BRIEF: After locating "## Reactions" in the listing below, copy that line and each one after it exactly, ending with the line that has "1,2-Diacyl-sn-glycerol => Phosphatidate.".

+++

Glycerolipid metabolism - Mesorhizobium mediterraneum
KEGG pathway mmei00561
Organism: Mesorhizobium mediterraneum (Prokaryotes > Bacteria > Alphaproteobacteria > Mesorhizobium)
Class: Metabolism > Lipid metabolism

## Reactions
  1-Acyl-sn-glycerol 3-phosphate => Phosphatidate. Phosphatidate + CoA <=> 1-Acyl-sn-glycerol 3-phosphate + Acyl-CoA (R02241, EC 2.3.1.51). Catalysed by 1-acyl-sn-glycerol-3-phosphate acyltransferase: LRP31_07695.
  Glycerol => sn-Glycerol 3-phosphate. ATP + Glycerol <=> ADP + sn-Glycerol 3-phosphate (R00847, EC 2.7.1.30). Catalysed by glycerol kinase: glpK (LRP31_20135).
  Acyl phosphate + sn-Glycerol 3-phosphate => 1-Acyl-sn-glycerol 3-phosphate. Acyl phosphate + sn-Glycerol 3-phosphate <=> 1-Acyl-sn-glycerol 3-phosphate + Orthophosphate (R12241, EC 2.3.1.275). Catalysed by acyl phosphate:glycerol-3-phosphate acyltransferase: plsY (LRP31_20155).
  1,2-Diacyl-sn-glycerol => Phosphatidate. ATP + 1,2-Diacyl-sn-glycerol <=> ADP + Phosphatidate (R02240, EC 2.7.1.107). Catalysed by diacylglycerol kinase (ATP): LRP31_19665.
  1,2-Diacyl-sn-glycerol => 1,2-Diacyl-3-alpha-D-glucosyl-sn-glycerol. UDP-glucose + 1,2-Diacyl-sn-glycerol <=> UDP + 1,2-Diacyl-3-alpha-D-glucosyl-sn-glycerol (R10850, EC 2.4.1.337). Catalysed by 1,2-diacylglycerol 3-alpha-glucosyltransferase/glucuronosyltransferase: LRP31_12875.
  Glycerone => Glycerone phosphate. Phosphoenolpyruvate + Glycerone <=> Pyruvate + Glycerone phosphate (R01012, EC 2.7.1.121). Catalysed by phosphoenolpyruvate---glycerone phosphotransferase subunit DhaK: dhaK (LRP31_01095), dhaK (LRP31_14510), LRP31_14520, dhaK (LRP31_30025); phosphoenolpyruvate---glycerone phosphotransferase subunit DhaL: dhaL (LRP31_01070), dhaL (LRP31_14505), dhaL (LRP31_14515), dhaL (LRP31_30030); phosphoenolpyruvate---glycerone phosphotransferase subunit DhaM: LRP31_01075.
  D-Glyceraldehyde <=> D-Glycerate. D-Glyceraldehyde + NAD+ + H2O <=> D-Glycerate + NADH + H+ (R01752, EC 1.2.1.3). Catalysed by aldehyde dehydrogenase (NAD+): LRP31_03035, LRP31_29620, LRP31_29870.
  D-Glycerate => 2-Phospho-D-glycerate. D-Glycerate + ATP <=> 2-Phospho-D-glycerate + ADP (R08572, EC 2.7.1.165). Catalysed by glycerate 2-kinase: LRP31_25990; glycerate 2-kinase: LRP31_01580.
  Acyl-[acyl-carrier protein] => Acyl phosphate. Acyl-[acyl-carrier protein] + Orthophosphate <=> Acyl phosphate + Acyl-carrier protein (R12240, EC 2.3.1.274). Catalysed by phosphate acyltransferase: plsX (LRP31_24020).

+++

RESPONSE AREA:
## Reactions
  1-Acyl-sn-glycerol 3-phosphate => Phosphatidate. Phosphatidate + CoA <=> 1-Acyl-sn-glycerol 3-phosphate + Acyl-CoA (R02241, EC 2.3.1.51). Catalysed by 1-acyl-sn-glycerol-3-phosphate acyltransferase: LRP31_07695.
  Glycerol => sn-Glycerol 3-phosphate. ATP + Glycerol <=> ADP + sn-Glycerol 3-phosphate (R00847, EC 2.7.1.30). Catalysed by glycerol kinase: glpK (LRP31_20135).
  Acyl phosphate + sn-Glycerol 3-phosphate => 1-Acyl-sn-glycerol 3-phosphate. Acyl phosphate + sn-Glycerol 3-phosphate <=> 1-Acyl-sn-glycerol 3-phosphate + Orthophosphate (R12241, EC 2.3.1.275). Catalysed by acyl phosphate:glycerol-3-phosphate acyltransferase: plsY (LRP31_20155).
  1,2-Diacyl-sn-glycerol => Phosphatidate. ATP + 1,2-Diacyl-sn-glycerol <=> ADP + Phosphatidate (R02240, EC 2.7.1.107). Catalysed by diacylglycerol kinase (ATP): LRP31_19665.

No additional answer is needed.